What to produce: Every line from the one with "- hsa-miR-6133" to the end of the entries, both included, is to be copied exactly; the other lines stay out.

[Items from a dataset]
◆ ◆ ◆ ◆

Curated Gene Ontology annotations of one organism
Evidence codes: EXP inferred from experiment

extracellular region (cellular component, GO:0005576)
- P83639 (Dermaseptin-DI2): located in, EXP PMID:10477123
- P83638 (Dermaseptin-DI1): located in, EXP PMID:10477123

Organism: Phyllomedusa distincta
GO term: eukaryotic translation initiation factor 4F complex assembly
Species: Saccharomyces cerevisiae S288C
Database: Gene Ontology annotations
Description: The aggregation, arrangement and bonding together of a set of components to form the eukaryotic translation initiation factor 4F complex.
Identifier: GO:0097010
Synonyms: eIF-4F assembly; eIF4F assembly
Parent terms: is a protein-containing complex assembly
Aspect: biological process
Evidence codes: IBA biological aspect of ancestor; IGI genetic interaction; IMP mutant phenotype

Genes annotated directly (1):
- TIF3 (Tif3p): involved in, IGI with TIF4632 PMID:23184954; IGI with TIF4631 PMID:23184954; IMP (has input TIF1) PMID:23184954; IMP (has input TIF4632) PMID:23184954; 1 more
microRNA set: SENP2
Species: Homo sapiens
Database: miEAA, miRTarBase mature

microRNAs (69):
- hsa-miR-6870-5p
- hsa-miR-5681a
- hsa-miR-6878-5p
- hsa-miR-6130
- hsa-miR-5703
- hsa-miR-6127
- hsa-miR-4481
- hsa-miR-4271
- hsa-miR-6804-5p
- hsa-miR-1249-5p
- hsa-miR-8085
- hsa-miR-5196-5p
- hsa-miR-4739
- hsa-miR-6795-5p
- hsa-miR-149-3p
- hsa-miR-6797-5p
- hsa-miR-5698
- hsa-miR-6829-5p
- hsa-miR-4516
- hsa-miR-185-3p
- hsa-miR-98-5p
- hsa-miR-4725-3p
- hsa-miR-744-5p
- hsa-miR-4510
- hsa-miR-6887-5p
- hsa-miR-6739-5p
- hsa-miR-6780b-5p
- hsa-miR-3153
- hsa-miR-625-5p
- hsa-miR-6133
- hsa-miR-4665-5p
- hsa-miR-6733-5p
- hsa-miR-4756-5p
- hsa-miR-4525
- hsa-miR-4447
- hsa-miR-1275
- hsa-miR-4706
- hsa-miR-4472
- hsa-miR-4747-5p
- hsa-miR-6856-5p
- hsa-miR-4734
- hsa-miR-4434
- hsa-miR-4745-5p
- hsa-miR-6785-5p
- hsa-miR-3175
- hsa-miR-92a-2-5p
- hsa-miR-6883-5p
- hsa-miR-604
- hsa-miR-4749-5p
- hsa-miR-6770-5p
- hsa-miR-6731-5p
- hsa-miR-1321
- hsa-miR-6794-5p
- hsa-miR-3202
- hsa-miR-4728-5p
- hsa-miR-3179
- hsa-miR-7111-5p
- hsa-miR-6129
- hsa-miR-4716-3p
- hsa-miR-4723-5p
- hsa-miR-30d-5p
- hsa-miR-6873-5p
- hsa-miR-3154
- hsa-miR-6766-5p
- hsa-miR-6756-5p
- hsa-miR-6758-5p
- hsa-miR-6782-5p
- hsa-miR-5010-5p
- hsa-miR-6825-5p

◆ ◆ ◆ ◆

The answer:
- hsa-miR-6133
- hsa-miR-4665-5p
- hsa-miR-6733-5p
- hsa-miR-4756-5p
- hsa-miR-4525
- hsa-miR-4447
- hsa-miR-1275
- hsa-miR-4706
- hsa-miR-4472
- hsa-miR-4747-5p
- hsa-miR-6856-5p
- hsa-miR-4734
- hsa-miR-4434
- hsa-miR-4745-5p
- hsa-miR-6785-5p
- hsa-miR-3175
- hsa-miR-92a-2-5p
- hsa-miR-6883-5p
- hsa-miR-604
- hsa-miR-4749-5p
- hsa-miR-6770-5p
- hsa-miR-6731-5p
- hsa-miR-1321
- hsa-miR-6794-5p
- hsa-miR-3202
- hsa-miR-4728-5p
- hsa-miR-3179
- hsa-miR-7111-5p
- hsa-miR-6129
- hsa-miR-4716-3p
- hsa-miR-4723-5p
- hsa-miR-30d-5p
- hsa-miR-6873-5p
- hsa-miR-3154
- hsa-miR-6766-5p
- hsa-miR-6756-5p
- hsa-miR-6758-5p
- hsa-miR-6782-5p
- hsa-miR-5010-5p
- hsa-miR-6825-5p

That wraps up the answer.